Diesmal mit tl;dr – „to long, didn’t read“ für Lesefaule am Ende (wer also die lange Schwafelei überspringen möchte).

Ziel

Die ALSIceBucketChallenge ist eine Aktion zugunsten der Forschung von ALS – einer seltenen neurodegenerativen Krankheit, bei welcher Motoneuronen absterben. Der Verlust jener für die Steuerung der Muskeln notwendigen Nervenzellen lähmt den Körper, nicht aber den Geist. Die gelähmten Muskeln entwickeln sich wegen der mangelnden Beanspruchung zurück, mit Ausnahme weniger, wozu etwa die Muskulatur der Augen gehört. Der Tod tritt häufig wegen einer Atemlämung ein. Der bekannteste Fall ist Stephan Hawking.
Die ALSIBC sollte mittels einer witzigen Aktion Spenden für die Erforschung und eventuelle Bekämpfung oder wenigstens Verzögerung der Krankheit generieren, indem Teilnehmix aufgefordert werden, sich einen Eimer voll Eiswasser über den Kopf schütten und/oder einen Geldbetrag an die ALS Forschung zu spenden, sowie 3 weitere Personen zu nominieren, welche dasselbe tun sollen.

 

Effekt und Wert

Trivial in Anbetracht der Medienaufmerksamkeit gerade in sozialen Netzwerken sollte sein, dass mit der Challenge bedeutende Geldbeträge gespendet werden. Insbesondere Stars spenden natürlich große Beträge, aber auch der Schneeballeffekt und dass die allermeisten spenden, selbst wenn sie sich mit dem Eimer übergießen, sorgt auch für eine große Menge an Kleinspenden. Diese verteilen sich zudem über viele weitere Wohltätige vereine und Forschungen, nicht bloß bezogen auf ALS. Gleichwohl ist es die ALS Forschung, die am meisten Spendenzugänge verzeichnen kann.
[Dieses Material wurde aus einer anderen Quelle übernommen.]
PARP6, PIGH, CCDC146, NTAQ1, DENND5B, ARMC9, AOPEP, IHH, CPSF3, ITGB1BP2, DHRS12, ODAD3, ZDHHC6, SDC4, CD84, ATG2B, MRPS34, LYPD3, ADSS1, DLX2, FAABTP, NXPH1, OGG1, SYTL5, NTMT1,
KCNG4, CPTP, COL4A3, TIA1, SPINK5, RSL24D1, TMCO6, STAMBP, CTSK, FAM20C, EBI3, GFAP, PROM1, DNPH1, TMEM130, TUBGCP6, DSCAML1, RPS6KB1, MTCP1, MAD2L2, AMPD3, MTMR14, HPCAL1, TDRD9, MIPOL1,
KRTAP13-3, GABRB1, KCNK12, CSGALNACT2, GASK1B, HSD17B1, OPHN1, TFAM, HES4, JAG2, LPAR5, HAUS1, RGL1, KANSL1, SELENOM, ACSM2B, SPRY3, TRIM5, NIPAL3, ITGA2B, BPIFA1, ACSL4, CYP1A1, MCC, TENT4A,
AGPS, ALKBH4, MYF5, CYP4F12, DKFZP686D09174.1-001, KPNA4, GABARAP, LRRFIP1, CS, HDHD2, TCEAL6, G0S2, C11orf87, AP1AR, SARS2, MESD, AP3M1, FZR1, SGCD, SLC16A5, VPS33A, SPG11, ATP6V1C2, STOML3, PHF20,
CSMD3, PIP4K2A, LMO1, HPGDS, TOMM34, SENP3, RNF138, HTR5A, ZNF764, SLC22A17, SET, TMEM161A, DEPP1, PSKH1, NPC1L1, ARL13A, NRIP3, TADA3, CDC50CP, TMPRSS9, PRDM9, RGL2, KCNRG, CALML3, VPS37A,
H3BPX4_HUMAN, PIGP, RET, CLASRP, PCBP4, KRTAP21-2, ATOH8, ZNF419, ASH2L, HEYL, RNF183, HMOX1, CHGB, FCRL2, TEX22, KRT32, BUD13, ARHGAP29, POTED, MSRA, GTF3A, LIMS4, SPIN1, NUDT9, GNA12,
NIPAL1, MYCT1, FOXF2, ZNF570, IQGAP3, KLHL15, SLC12A2, YTHDC1, ZNF485, KCTD12, PEBP4, PCDHGB7, RPP38-DT, PIAS4, CCNYL1, ZNF37A, CNDP1, POU6F1, GFM2, PRMT7, ACTN4, CCDC137, PKDREJ, RPS6KA3, KRT10,
TMEM14B, APOBEC3D, CYS1, HORMAD2, CHODL, FAXDC2, COX10, L3MBTL1, OLAH, SFXN4, SEL1L3, OPRD1, RAD23A, MTUS2, NDUFAB1, LYZL2, PCSK6, TFR2, PDGFRA, SYT14, ENY2, ELOVL1, INTS6, QTRT2, DENND6B,
POU3F3, VAMP4, ECSCR, PSMB7, CUL9, USP1, H2AC11, ADM, SERPINA4, SLC22A5, MICOS13, DUSP18, DECR2, HTRA2, CDKAL1, ASCL4, KRCC1, STK16, ASTE1, CAVIN3, NDUFS7, ZMIZ1, GRIK1, C1QB, CACNG1,
MCOLN1, BCL2L12, KCNJ16, ATPAF1, ALPK2, PRSS50, SLC17A9, RPL36, PODXL, NXT1, TGFA, PLLP, SUPT3H, SEC61A1, SEMG1, ETS2, EDEM3, TBCCD1, MLL4_HUMAN, STRAP, BICDL1, HRC, INO80B, MACIR, STK39,
MON2, CA1, CRH, RFTN2, TOR3A, ZCCHC17, SLC13A5, EXD3, UGT1A8, ABLIM1, RAD1, BORCS8-MEF2B, OR8D1, ZNF197, PRSS58, AFAP1L2, SERPINA1, GSTZ1, IRF6, S1PR2, TTC9, FGF19, H1-0, RNF4, CBFB,
SETD9, ITLN1, UTP6, TEX28P1, ZNF526, ARRDC2, EDAR, LYSET, AGBL1, PPID, RAB4B, PRSS1, DGCR2, AP1S3, TTC9C, GARNL3, TBC1D14, EMP1, LRPPRC, SCNN1B, VWA3A, MAP3K2, GNPDA2, PCYOX1L, F10,
DRD5, C3orf18, SLC16A4, H3-5, SCML1, KLF17, KRT38, ARL11, PAPSS2, TOX2, DSG4, MYT1, MAPRE2, POLG, ARHGAP19, NANOS1, PRSS33, SURF6, EEF1AKMT1, MOSPD1, ITSN1, ZNF574, IDO1, PRPF40B, SLC40A1,
SMS, MAGED2, SNAI2, ESS2, TMEM92, DCUN1D4, POLR2J, GAS6, WDSUB1, TASP1, PTGES, VSIG2, RAMP3, GMEB2, CDC14B, SGCA, GPAT4, TRIM22, ABHD17B, FABP4, CDK10, SAG, CEP250, SMPDL3B, TAC3,
SLC6A15, HDAC3, ZDHHC2, SNX7, IKZF4, SLC25A20, HSD17B6, GRIN2C, KIF9, HRH4, TMPRSS11E, DTX1, SDCBP, KIF13A, ARL1, DNAH7, SMIM13, SIGLEC12, PATE1, RPS14, RRM2, U2SURP, C1orf210, DNM1, GPR176,
PKMYT1, TFE3, CEP95, TMEM35B, ZNF654, CASQ2, TXNDC11, PRSS38, TNFRSF1B, MTMR8, SERPINF2, CYGB, INSR, BIRC7, MIA, FAM114A2, APOBEC3A, CDH12, DPP7, ZBTB14, TMEM219, DCUN1D1, STAC, DMAP1, FCMR,
GNG2, PNPLA6, SRPRB, ZNF653, HPSE, ASB15, DPYSL2, PPP1R36, SVOPL, PTGS2, NCK1, ZNF7, DPY30, TUBB6, TRMT10A, DCAF7, GBP1, GAREM2, DERA, GJB5, TDRD12, AKR1D1, QTMAN, DENND3, NTSR1,
RFFL, SLC25A21, MCAT, MPV17L2, MAL, PDE6H, CADPS, PTGES3L-AARSD1, MCM7, ZNF709, NUDT14, TMEM134, SPMIP4, CLN6, ANKZF1, PLSCR3, MNS1, TMEM50B, CYP4F11, INPP5D, KDM6A, LDLRAD1, NFATC1, BMP7, CACNB3,
PDX1, VTA1, CYTH3, CREB1, CREBBP, ILK, DOCK3, ZIC1, TGIF2LX, CBLB, CHST5, ITSN2, ACTL7A, MED21, MLC1, RAD52, SUGT1, GID8, BCR, COMP, TACR2, NLRP10, UBE3B, DAZ1, JPH3,
BRAF, HTR1A, LHFPL3, DHX58, ANAPC11, SMIM12, PPP3R2, VAT1L, CES3, QKI, MYCN, RRP8, GDNF, TYSND1, LRIG1, CEP170B, PHKA2, B4GALNT2, PSMD10, ALDH16A1, DEFB104A, MUC13, SLC25A23, LIF, HAPLN3,
PLSCR2, DDX23, OASL, NUB1, SNX3, DHTKD1, SLC22A2, RBMS1, E2F2, RTL4, FBXW4, RAP1B, APRT, S100B, PRSS27, ID1, USP31, GBA1, MPHOSPH10, RARRES1, UAP1, KRT34, FOXR2, SBF2, LPIN2,
DEPTOR, UFSP1, CCNA2, ERO1B, PIH1D1, RASGRF2, RIN2, GIT1, MKRN2, ABT1, CHRM4, RANBP17, MR1, PSMA2, ZNF354A, SLC22A8, OR10A4, PHF3, HSD17B11, SYNE3, ELAVL2, DEFB108B, EXOC1, SIVA1, CTSO,
ANGPTL2, TMEM121, BTNL9, RCBTB1, CHMP2B, NTS, ANTKMT, ALX3, GAPDH, STK3, GPRIN1, UQCC5, SFXN3, U2AF1L4, STMN1, DKFZP666M039.1-201, RNF130, ZNF550, DGKZ, AHR, MATN4, TAAR1, ITPR1, UGT1A1, ZC2HC1C,
COMMD2, UPF3A, CDC27, CCL20, DOK5, CDH4, PRKAG3, SLC35G3, KAT2B, HAO1, GSKIP, PFAS, ERVFRD-1, ZNF324B, IDH3G, ZNF814, CHKA, NCBP2, ZNF487, RBM22, ITGA5, TNRC6A, CHD7, FCRL6, B4GALT7,
HNRNPL, RAB11FIP5, ATP13A3, SLITRK2, GRSF1, ZNF3, MAF1, WRN, FOSL2, PLPP7, ATP11B, CNNM3, ZNF664, CALB2, PRICKLE3, ADAMTSL3, ZNF704, ACAD8, CASZ1, SNX17, IL5RA, DNAJC22, HOXA5, NDRG4, ZNF385D,
IMP4, OGFRL1, PLRG1, TSC2, LGALS9C, NDUFAF7, CPXCR1, TSLIG2, LIME1, DDX46, P2RX1, TSEN2, SNAP25, MMD, GRAMD4, MLH3, ERBB2, PFKFB1, TMED1, MYOM1, MEPE, AVL9, E5RGE8_HUMAN, RPS27A, RNASET2,
CNR1, PKP2, PNKP, MED20, CAP1, ADA, CYP2C18, ITPKC, STARD3NL, GLS, C9, CTTNBP2, INIP, FASLG, ANKAR, SPRR2E, GPR88, BTBD7, TRIOBP, C10orf90, ALAS2, TICAM1, NLGN4Y, SPG7, ECHS1,
MARCHF1, NASP, REL, TERT, SREBF2, UBXN6, GOLGA8A, RRAD, GRIK2, CTRL, ACD, FGFR4, GABRR1, RNF126, RAB24, PRPSAP2, SPTLC1, GSTK1, METTL13, VPS26A, PLA2G4F, GRP, ELFN2, RASSF2, SLC6A19,
BDH2, KLK5, PSPH, FLT1, PUDP, KRTAP9-4, OR13J1, SPRR1A, RASGRF1, SLC22A14, FOXP2, TMEM198, BCL11B, NBPF9, HECTD2, SMIM20, NDST2, DKKL1, PLS1, POPDC2, SOX6, CRISPLD2, RPS15A, KDM3B, TMEM263,
SQLE, KLF8, ASGR1, DMRTA2, MED10, ZNF285, PROZ, FFAR3, KCNH2, CXXC1, GLRX5, JAGN1, POLR1G, FGF10, LIMD2, ANXA4, ZNF182, ARL2BP, FANCC, GRK1, SDR42E1, IKBKB, OSBPL11, SMARCD1, OR10A3,
ZBBX, TM9SF3, CXCL10, IFT74, CRIP2, TTC17, PLEK, PMEPA1, PLEKHO1, DEFB107B, CNOT11, NISCH, CLDN12, ADD3, PAPOLA, PMPCB, RHOXF2, CLUH, PPWD1, HEMK2, ACSF2, TADA2B, TMED2, GRIN2B, ASAH1,
INPP5B, TPST1, TTC7A, TMEM63C, MUSTN1, SULT1B1, NOTCH2NLA, TPSAB1, OBI1, CWF19L1, DNASE2, CCM2, MSI2, IL20, CD46, BRINP2, PLA2G3, PRRC2C, FUS, MCM4, KRTAP5-10, VBP1, AMIGO1, BICD2, FIMP1,
PTCD1, MYH9, RNF14, STT3B, SPTAN1, RBM26, PRRT3, ACOX3, NXPE3, GCA, ACSL5, CELA1, LRRC59, IVL, TMED7, ESPN, STON1, TBC1D3, KLF6, AASS, DDX54, EPOR, NARS1, PLCG2, GPBP1,
P2RX7, ZNF41, NKAIN1, PRDM8, TRIM63, GALNTL6, LONP1, LAS1L, ACADL, HYI, HK1, IL7, RBM4B, SKA3, ASAP1, TXNDC17, DTNB, IGSF21, OCRL, FKBP2, ZNF777, TMEM68, ASB12, PLK2, KCTD14,
PDHA1, SH3BP2, GPRC5C, CHD4, KRTAP12-3, CHRNA10, CRACR2A, MFNG, CNR2, UBR4, POU1F1, NNT, PCDHA4, UQCRH, MT-ND6, CD14, MBD6, ZNF571, CSNK2A1, ARL4A, SPATA25, TTC21A, STX8, KRTAP25-1, CD300LB,
AKAP13, NMUR2, TGFBR3, ORC2, SLC35E3, NBN, POGZ, UBXN1, TXLNB, MTRES1, DCPH1, TNFRSF25, LINC02691, BRF2, EIF4B, KLHL25, ZNF776, SPRTN, DAB2, ABHD17C, SORT1, ZNF16, NAAA, GLIPR1, NRBF2,
CTXN1, C1orf56, FRK, PTPN23, WDR93, ERN1, SPZ1, PTH1R, PSG5, C19orf18, IL38, RFLNA, ANKRD1, BPGM, LGALS1, ATP5F1C, DHDH, SHANK1, ABCB5, GPR82, PPP1R27, COX18, APOA2, WSCD1, ATG9A,
ABHD15, PRKAR2B, TIPIN, KRTAP10-5, ATP6V0B, RSPO3, EIF2B2, VIT, BNIP3, KDM4D, DOC2A, PPP1R3A, PLA2G4B, SMC5, SAMD11, ZFAND3, MYO10, LHFPL5, SLC20A1, HAS1, SLC2A9, GPATCH11, KRT17, PLAC8, HAUS8,
MYO15A, LYSMD3, CUL2, SEZ6L, GRID2IP, TNNC1, S100A12, TBCK, VNN2, ZNRF4, P3H4, GAP43, PGGT1B, SERPINI2, RNF31, WDR83OS, UBL4B, NUS1, GRAMD2B, LIG4, ELFN1, GPR26, PAIP1, HIPK4, MRGPRX2,
ZPBP, PEX6, ENTPD5, LCOR, HSD11B2, AKIP1, AMBN, NGLY1, SETD7, APOC4, LRRC45, ITGB4, SPANXD, TRIB2, PTH2R, ACADSB, DUSP6, SLC35A5, MMP20, PGLYRP4, HIC2, ALAD, GINS2, ZMYND19, ZSCAN16,
POMC, ATN1, MICU2, LRRN3, HTR3C, IRAK2, HPGD, DDX19A, HMGB4, ANAPC5, SFN, PMVK, KRTAP19-2, ATP6V0E1, MGAT4C, RFT1, RGS22, CDT1, A2ML1, RAD18, MB, SMG9, ARB2A, SEC31B, PATZ1,
AIMP1, TCF25, POMT2, CA11, PLEKHH1, PARP11, ZNF683, ZNF263, ANGPT2, PCGF6, COLEC10, SLC35A3, UBE2E2, TOP1, TAB2, URGCP, TNRC18, POU2AF1, LAMB1, ZW10, EFR3A, MYOF, CLMN, SCARB1, SYNJ2BP,
SPPL3, ACAD9, ISOC1, CARD14, EGFLAM, EVC, CDC20, ENOSF1, KRTAP5-5, SLC66A1, TECTB, DYNC2H1, ELAC1, GALR3, RFC4, INTS4, ECT2L, KIAA0232, PTGER1, LGALS9, ABCG8, PA2G4, OPRK1, UBE2O, PPP1R16A,
CHST12, TPCN2, FAM186B, SPP1, OR10S1, ZFHX2, STAR, DGCR8, ADH5, CXCL11, PCDH17, LUZP1, FLAD1, SETD2, U2AF1, CHRNA3, NKX1-1, INTS9, STT3A, MACF1, IRAG1, APOBR, CEP85, PIGZ, ATXN7L3,
CALCB, TREML4, DNAH11, CLIC6, TMIGD1, POSTN, TRAPPC6A, MYD88, DHX30, RGS1, HTR3A, NT5C2, SNRPD1, STX19, TAF12, ZNF195, CPSF7, H3BN98_HUMAN, SFRP4, MYO1C, FTH1, ZNF543, SIK3, ARHGAP27, ZNF793,
SUCNR1, NUFIP1, CELA3A, NXF2B, SENP7, TNFRSF1A, CEMP1, KCNH1, RGS9, ASIC3, ZNF556, HHIP, DNAJC6, CTXN2, NCAPD3, TMEM196, AK5, TRIM33, LILRB1, RALGAPA2, CALCOCO1, CARM1, CD44, CSNK1G1, YAF2,
ESYT2, NQO1, SNRPD2, SLC6A12, LAPTM5, HDAC2, ZNF469, MMGT1, NIN, GSR, ZNF566, NCBP3, ZNF747, AMPD1, CLEC4E, PNPLA2, KATNAL2, SLC16A14, ARHGEF33, LMNTD1, VIPAS39, GPR37, ADCK5, ENKD1, H3C2,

Die Spenden dürften bis zum Ende der Challenge problemlos einen ansehnlichen 9stelligen Betrag erreichen. Hinzu kommt der virtuelle Wert der Aktion selbst, welche über die sozialen Netzwerke verteilt ohne jegliche Investition in Werbung eine globale Aufmerksamkeit generierte. Der Wert einer solchen lässt sich zu mindestens für mich ohne Wirtschaftskenntnisse schwer schätzen. Ich behaupte daher einfach mal, dass es durchaus ein 7 bis 8stelliger Betrag sein dürfte, wäre dies Aufmerksamkeit versucht worden mit Werbung zu erreichen. Hinsichtlich der aquirierten Spendengelder, könnte man wenigstens eine Stelle aufrechnen, wenn nicht mehr. Und ja, bei mehr Stellen würden die theoretischen Werbungskosten die eigentlichen Spendengelder übersteigen – das entspringt meiner Vermutung, dass bloße Werbung und Aufmerksamkeitskampagnen viele der aktuellen Spendix nicht zum Spenden animiert hätten.

Insgesamt lässt sich also eine Aufmerksamkeit für spendenfinanzierte oder durch Spenden unterstützte Forschungen, Vereine und Einrichtungen verzeichnen. Die erhöhte Spendenbereitschaft ist zweifellos sehr positiv zu werten. Insbesondere, dass sich diese nicht auf ALS beschränkt, was zum einen der bloßen Verwertbarkeit geschuldet ist (es muss ja erstmal ein Weg gefunden werden, das Geld zielführend einzusetzen, wenn es die üblichen Mittel massiv übersteigt und also kein Plan für die Verwendung existiert), als auch in den folgenden Punkten etwas genauer beleuchtet wird.

 

Betroffenquoten

Krankheiten sind immer schlimm. Insbesondere jene, welche einen tödlichen Verlauf haben oder gar einen unmenschlichen Leidenszustand mit sich bringen. Während das natürlich gerade bei ALS Mitleid erregt, gibt es jedoch auch eine absolute Zahl zu beachten – Wie viele Menschen leiden darunter? Bei ALS rechnet man mit 3 bis 8 je 100.000, das sind also 0,008% der Weltbevölkerung [Link], im schlimmsten Fall. Zum Vergleich: Diabetes kommt auf einen stattlichen Anteil von schätzungsweise 8,3% [Link]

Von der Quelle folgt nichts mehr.